TO DO: Give again only those lines from the start of the entries through the line holding "rxn00686_c: 5,6,7,8-Tetrahydrofolate:NADP+ oxidoreductase", leaving them as they are.

Source records:
Lactobacillus kefiranofaciens subsp. kefiranofaciens DSM 5016 = JCM 6985 (Tjmoutinho/Lactobacillus): One carbon pool by folate
Organism: Lactobacillus kefiranofaciens subsp. kefiranofaciens DSM 5016 = JCM 6985
9 reactions and 7 genes.
The model file names no subsystems; reactions are grouped by the subsystem or pathway that their identifiers have in BiGG, VMH, KEGG or MetaCyc.

reaction | equation | compartment | EC | gene rule | PMID
rxn00910_c: 5-methyltetrahydrofolate:NADP+ oxidoreductase | NADP + 5-Methyltetrahydrofolate <-> NADPH + H+ + 5-10-Methylenetetrahydrofolate | cytosol | 1.5.1.20 | 1423827_._3_._peg_._2097 | -
rxn00907_c: 5,10-methylenetetrahydrofolate:NADP+ oxidoreductase | NADP + 5-10-Methylenetetrahydrofolate <-> NADPH + 5-10-Methenyltetrahydrofolate | cytosol | 1.5.1.5 | 1423827_._3_._peg_._177 and 1423827_._3_._peg_._177 | -
rxn01211_c: 5,10-Methenyltetrahydrofolate 5-hydrolase(decyclizing) | H2O + 5-10-Methenyltetrahydrofolate <-> H+ + 10-Formyltetrahydrofolate | cytosol | 3.5.4.9 | (1423827_._3_._peg_._21 or 1423827_._3_._peg_._604) or (1423827_._3_._peg_._177 and 1423827_._3_._peg_._177) | -
rxn00690_c: Formate:tetrahydrofolate ligase (ADP-forming) | ATP + Formate + Tetrahydrofolate <-> ADP + Phosphate + 10-Formyltetrahydrofolate | cytosol | 6.3.4.3 | 1423827_._3_._peg_._21 or 1423827_._3_._peg_._604 | -
rxn04954_c: 5-methyltetrahydrofolate:NAD+ oxidoreductase | NAD + 5-Methyltetrahydrofolate <-> NADH + H+ + 5-10-Methylenetetrahydrofolate | cytosol | 1.5.1.20 | 1423827_._3_._peg_._2097 | -
rxn02283_c: 5-Formyltetrahydrofolate:L-glutamate N-formiminotransferase | L-Glutamate + 5-Formyltetrahydrofolate <-> H+ + Tetrahydrofolate + N-Formyl-L-glutamate | cytosol | 2.1.2.5 | 1423827_._3_._peg_._167 | -
rxn00686_c: 5,6,7,8-Tetrahydrofolate:NADP+ oxidoreductase | NADP + Tetrahydrofolate <-> NADPH + H+ + Dihydrofolate | cytosol | 1.5.1.3 | 1423827_._3_._peg_._2032 | -
rxn01602_c: Dihydrofolate:NADP+ oxidoreductase | NADP + Dihydrofolate <-> NADPH + H+ + Folate | cytosol | 1.5.1.3 | 1423827_._3_._peg_._2032 | -
rxn01653_c: 5-Formyltetrahydrofolate cyclo-ligase (ADP-forming) | ATP + 5-Formyltetrahydrofolate -> ADP + Phosphate + 5-10-Methenyltetrahydrofolate | cytosol | 6.3.3.2 | 1423827_._3_._peg_._631 | -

FINISHED TASK:
Lactobacillus kefiranofaciens subsp. kefiranofaciens DSM 5016 = JCM 6985 (Tjmoutinho/Lactobacillus): One carbon pool by folate
Organism: Lactobacillus kefiranofaciens subsp. kefiranofaciens DSM 5016 = JCM 6985
9 reactions and 7 genes.
The model file names no subsystems; reactions are grouped by the subsystem or pathway that their identifiers have in BiGG, VMH, KEGG or MetaCyc.

reaction | equation | compartment | EC | gene rule | PMID
rxn00910_c: 5-methyltetrahydrofolate:NADP+ oxidoreductase | NADP + 5-Methyltetrahydrofolate <-> NADPH + H+ + 5-10-Methylenetetrahydrofolate | cytosol | 1.5.1.20 | 1423827_._3_._peg_._2097 | -
rxn00907_c: 5,10-methylenetetrahydrofolate:NADP+ oxidoreductase | NADP + 5-10-Methylenetetrahydrofolate <-> NADPH + 5-10-Methenyltetrahydrofolate | cytosol | 1.5.1.5 | 1423827_._3_._peg_._177 and 1423827_._3_._peg_._177 | -
rxn01211_c: 5,10-Methenyltetrahydrofolate 5-hydrolase(decyclizing) | H2O + 5-10-Methenyltetrahydrofolate <-> H+ + 10-Formyltetrahydrofolate | cytosol | 3.5.4.9 | (1423827_._3_._peg_._21 or 1423827_._3_._peg_._604) or (1423827_._3_._peg_._177 and 1423827_._3_._peg_._177) | -
rxn00690_c: Formate:tetrahydrofolate ligase (ADP-forming) | ATP + Formate + Tetrahydrofolate <-> ADP + Phosphate + 10-Formyltetrahydrofolate | cytosol | 6.3.4.3 | 1423827_._3_._peg_._21 or 1423827_._3_._peg_._604 | -
rxn04954_c: 5-methyltetrahydrofolate:NAD+ oxidoreductase | NAD + 5-Methyltetrahydrofolate <-> NADH + H+ + 5-10-Methylenetetrahydrofolate | cytosol | 1.5.1.20 | 1423827_._3_._peg_._2097 | -
rxn02283_c: 5-Formyltetrahydrofolate:L-glutamate N-formiminotransferase | L-Glutamate + 5-Formyltetrahydrofolate <-> H+ + Tetrahydrofolate + N-Formyl-L-glutamate | cytosol | 2.1.2.5 | 1423827_._3_._peg_._167 | -
rxn00686_c: 5,6,7,8-Tetrahydrofolate:NADP+ oxidoreductase | NADP + Tetrahydrofolate <-> NADPH + H+ + Dihydrofolate | cytosol | 1.5.1.3 | 1423827_._3_._peg_._2032 | -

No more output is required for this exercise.